> **Aim of the exercise**
Write out, exactly as they stand, the line containing "## Other genes on the map" and all subsequent lines up to and including the final line of the records.

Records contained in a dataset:
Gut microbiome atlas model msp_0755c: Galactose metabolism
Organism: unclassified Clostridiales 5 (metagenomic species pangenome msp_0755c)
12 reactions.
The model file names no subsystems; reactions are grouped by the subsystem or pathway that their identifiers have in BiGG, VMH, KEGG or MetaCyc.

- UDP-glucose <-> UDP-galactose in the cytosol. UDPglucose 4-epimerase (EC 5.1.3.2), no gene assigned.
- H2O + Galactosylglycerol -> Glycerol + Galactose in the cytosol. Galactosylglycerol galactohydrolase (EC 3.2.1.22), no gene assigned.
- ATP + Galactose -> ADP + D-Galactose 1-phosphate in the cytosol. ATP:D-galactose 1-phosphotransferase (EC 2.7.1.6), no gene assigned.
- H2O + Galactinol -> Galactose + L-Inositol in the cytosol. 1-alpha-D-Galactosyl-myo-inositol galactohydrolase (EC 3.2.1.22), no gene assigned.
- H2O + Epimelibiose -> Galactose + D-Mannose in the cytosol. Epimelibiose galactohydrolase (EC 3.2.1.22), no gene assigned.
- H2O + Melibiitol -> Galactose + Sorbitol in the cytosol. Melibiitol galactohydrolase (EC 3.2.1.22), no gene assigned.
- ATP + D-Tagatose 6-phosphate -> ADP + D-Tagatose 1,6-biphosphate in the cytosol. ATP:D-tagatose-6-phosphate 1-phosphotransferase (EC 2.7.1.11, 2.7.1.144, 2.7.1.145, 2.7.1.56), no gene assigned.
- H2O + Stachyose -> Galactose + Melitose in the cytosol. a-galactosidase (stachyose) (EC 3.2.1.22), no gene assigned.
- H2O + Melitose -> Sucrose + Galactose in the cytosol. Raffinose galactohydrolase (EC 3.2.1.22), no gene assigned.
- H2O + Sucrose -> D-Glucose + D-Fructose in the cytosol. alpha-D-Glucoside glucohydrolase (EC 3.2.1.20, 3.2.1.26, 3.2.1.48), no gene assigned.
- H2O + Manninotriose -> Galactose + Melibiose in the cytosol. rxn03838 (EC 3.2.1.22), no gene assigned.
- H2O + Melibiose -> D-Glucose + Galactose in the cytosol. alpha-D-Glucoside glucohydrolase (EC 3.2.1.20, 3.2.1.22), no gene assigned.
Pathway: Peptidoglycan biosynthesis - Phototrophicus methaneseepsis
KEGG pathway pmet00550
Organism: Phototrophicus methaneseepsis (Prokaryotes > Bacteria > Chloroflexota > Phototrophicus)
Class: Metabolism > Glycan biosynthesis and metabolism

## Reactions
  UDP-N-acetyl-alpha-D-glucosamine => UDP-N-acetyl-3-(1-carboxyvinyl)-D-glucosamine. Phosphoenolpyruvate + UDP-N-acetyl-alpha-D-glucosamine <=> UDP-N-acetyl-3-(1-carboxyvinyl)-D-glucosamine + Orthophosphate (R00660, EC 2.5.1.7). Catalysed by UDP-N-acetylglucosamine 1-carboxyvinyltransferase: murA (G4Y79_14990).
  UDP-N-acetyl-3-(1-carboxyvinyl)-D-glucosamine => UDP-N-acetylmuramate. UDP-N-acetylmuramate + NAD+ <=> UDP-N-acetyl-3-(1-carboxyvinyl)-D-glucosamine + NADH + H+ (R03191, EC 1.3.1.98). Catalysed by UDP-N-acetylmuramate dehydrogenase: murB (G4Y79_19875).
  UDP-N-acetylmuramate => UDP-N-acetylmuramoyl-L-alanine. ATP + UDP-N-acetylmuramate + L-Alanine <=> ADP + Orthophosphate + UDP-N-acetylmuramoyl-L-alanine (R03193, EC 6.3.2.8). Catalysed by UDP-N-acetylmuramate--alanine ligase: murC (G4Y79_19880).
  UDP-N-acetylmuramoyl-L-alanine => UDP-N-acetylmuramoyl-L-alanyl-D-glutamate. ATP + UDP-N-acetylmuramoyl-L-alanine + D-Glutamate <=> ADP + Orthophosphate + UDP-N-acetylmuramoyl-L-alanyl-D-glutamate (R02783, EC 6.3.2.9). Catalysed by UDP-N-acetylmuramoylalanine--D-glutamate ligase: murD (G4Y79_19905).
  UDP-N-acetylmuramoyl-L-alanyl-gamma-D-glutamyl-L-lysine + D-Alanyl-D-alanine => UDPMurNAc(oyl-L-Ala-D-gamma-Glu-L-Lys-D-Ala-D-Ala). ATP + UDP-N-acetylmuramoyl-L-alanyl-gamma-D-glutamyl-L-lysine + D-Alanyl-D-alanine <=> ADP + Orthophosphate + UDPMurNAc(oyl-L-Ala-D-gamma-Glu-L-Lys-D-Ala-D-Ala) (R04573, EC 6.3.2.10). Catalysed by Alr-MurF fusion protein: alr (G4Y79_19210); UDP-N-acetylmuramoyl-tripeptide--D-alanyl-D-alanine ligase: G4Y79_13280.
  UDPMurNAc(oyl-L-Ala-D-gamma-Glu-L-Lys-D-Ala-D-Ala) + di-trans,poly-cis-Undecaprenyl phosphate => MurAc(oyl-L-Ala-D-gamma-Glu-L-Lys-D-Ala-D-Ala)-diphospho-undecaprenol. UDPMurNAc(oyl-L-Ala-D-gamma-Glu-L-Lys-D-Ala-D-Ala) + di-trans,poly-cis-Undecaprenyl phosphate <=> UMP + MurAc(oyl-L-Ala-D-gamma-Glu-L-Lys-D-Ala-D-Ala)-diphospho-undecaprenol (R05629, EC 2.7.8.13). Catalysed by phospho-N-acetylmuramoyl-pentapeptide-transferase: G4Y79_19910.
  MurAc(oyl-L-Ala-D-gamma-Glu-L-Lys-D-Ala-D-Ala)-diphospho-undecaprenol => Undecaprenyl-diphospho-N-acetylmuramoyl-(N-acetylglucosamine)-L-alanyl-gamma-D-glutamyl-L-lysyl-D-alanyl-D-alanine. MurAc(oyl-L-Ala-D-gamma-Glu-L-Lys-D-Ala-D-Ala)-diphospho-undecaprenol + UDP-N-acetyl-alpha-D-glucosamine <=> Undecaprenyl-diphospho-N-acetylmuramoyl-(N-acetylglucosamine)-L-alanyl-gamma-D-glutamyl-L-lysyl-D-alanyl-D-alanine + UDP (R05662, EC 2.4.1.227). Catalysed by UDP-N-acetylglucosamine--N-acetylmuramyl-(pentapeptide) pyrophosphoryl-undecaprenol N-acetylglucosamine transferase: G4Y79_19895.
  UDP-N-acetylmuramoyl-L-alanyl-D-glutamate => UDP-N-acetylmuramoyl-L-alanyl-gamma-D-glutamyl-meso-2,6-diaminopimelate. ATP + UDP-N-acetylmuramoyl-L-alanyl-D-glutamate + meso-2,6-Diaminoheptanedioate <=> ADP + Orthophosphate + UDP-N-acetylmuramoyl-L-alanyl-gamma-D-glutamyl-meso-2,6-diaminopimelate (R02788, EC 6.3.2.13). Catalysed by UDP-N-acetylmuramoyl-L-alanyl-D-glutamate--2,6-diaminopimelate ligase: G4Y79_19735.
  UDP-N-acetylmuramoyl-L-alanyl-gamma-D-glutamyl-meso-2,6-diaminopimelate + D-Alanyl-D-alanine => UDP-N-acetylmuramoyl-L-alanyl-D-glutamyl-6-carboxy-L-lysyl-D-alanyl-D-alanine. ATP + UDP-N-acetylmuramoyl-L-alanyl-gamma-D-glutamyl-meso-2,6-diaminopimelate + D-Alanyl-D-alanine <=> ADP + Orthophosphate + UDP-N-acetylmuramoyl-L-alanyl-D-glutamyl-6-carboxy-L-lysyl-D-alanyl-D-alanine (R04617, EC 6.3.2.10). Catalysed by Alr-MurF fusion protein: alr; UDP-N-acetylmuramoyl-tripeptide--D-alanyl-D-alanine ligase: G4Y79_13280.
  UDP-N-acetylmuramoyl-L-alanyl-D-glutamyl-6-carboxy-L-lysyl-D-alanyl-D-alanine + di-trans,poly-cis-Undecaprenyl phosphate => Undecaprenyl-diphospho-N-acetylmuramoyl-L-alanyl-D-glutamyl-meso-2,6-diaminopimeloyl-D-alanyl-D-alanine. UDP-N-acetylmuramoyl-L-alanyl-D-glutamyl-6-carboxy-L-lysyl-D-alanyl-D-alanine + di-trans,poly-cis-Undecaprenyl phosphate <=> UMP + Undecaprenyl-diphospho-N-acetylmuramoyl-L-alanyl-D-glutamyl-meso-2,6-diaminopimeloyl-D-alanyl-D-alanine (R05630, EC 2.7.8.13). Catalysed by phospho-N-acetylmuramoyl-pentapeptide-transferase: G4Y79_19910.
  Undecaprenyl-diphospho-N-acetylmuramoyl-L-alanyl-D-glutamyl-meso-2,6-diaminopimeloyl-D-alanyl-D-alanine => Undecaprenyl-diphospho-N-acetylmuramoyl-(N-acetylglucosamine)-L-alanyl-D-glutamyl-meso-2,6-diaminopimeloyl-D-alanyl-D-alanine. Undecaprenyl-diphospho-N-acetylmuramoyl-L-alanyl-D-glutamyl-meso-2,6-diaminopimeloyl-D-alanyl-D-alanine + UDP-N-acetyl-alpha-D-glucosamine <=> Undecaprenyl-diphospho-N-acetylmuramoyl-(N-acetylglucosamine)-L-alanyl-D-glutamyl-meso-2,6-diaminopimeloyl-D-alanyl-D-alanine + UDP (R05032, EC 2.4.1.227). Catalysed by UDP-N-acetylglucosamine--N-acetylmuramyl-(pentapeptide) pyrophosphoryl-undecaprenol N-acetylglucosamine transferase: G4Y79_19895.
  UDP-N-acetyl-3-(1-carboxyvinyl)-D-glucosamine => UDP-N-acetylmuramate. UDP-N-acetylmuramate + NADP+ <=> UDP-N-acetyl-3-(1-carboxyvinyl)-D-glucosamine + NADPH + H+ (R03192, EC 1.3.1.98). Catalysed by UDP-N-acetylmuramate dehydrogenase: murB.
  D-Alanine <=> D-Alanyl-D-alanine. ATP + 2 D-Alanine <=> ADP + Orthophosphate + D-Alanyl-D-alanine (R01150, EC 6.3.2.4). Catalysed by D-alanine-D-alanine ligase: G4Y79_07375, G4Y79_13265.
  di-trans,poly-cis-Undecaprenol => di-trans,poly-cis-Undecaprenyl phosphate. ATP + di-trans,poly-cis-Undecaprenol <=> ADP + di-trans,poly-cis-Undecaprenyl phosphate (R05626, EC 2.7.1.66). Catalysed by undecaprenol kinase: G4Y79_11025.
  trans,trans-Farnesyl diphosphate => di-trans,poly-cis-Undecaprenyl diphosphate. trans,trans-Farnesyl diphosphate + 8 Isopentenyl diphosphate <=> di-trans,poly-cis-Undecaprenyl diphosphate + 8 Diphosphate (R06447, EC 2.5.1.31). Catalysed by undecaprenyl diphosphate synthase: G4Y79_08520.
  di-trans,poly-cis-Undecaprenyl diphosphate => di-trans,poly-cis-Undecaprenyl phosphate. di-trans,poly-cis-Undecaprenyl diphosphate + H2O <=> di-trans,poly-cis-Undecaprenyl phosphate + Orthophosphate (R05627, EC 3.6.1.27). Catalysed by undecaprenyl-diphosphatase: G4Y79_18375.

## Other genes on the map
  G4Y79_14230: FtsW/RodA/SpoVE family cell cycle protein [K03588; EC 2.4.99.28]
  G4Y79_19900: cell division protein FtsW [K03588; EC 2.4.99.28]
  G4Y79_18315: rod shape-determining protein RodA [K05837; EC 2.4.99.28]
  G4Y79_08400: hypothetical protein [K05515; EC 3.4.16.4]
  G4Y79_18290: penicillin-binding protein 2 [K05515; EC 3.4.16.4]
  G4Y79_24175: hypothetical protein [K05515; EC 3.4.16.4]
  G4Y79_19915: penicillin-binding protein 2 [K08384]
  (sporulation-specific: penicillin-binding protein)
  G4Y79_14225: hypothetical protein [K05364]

> **Worked solution**
## Other genes on the map
  G4Y79_14230: FtsW/RodA/SpoVE family cell cycle protein [K03588; EC 2.4.99.28]
  G4Y79_19900: cell division protein FtsW [K03588; EC 2.4.99.28]
  G4Y79_18315: rod shape-determining protein RodA [K05837; EC 2.4.99.28]
  G4Y79_08400: hypothetical protein [K05515; EC 3.4.16.4]
  G4Y79_18290: penicillin-binding protein 2 [K05515; EC 3.4.16.4]
  G4Y79_24175: hypothetical protein [K05515; EC 3.4.16.4]
  G4Y79_19915: penicillin-binding protein 2 [K08384]
  (sporulation-specific: penicillin-binding protein)
  G4Y79_14225: hypothetical protein [K05364]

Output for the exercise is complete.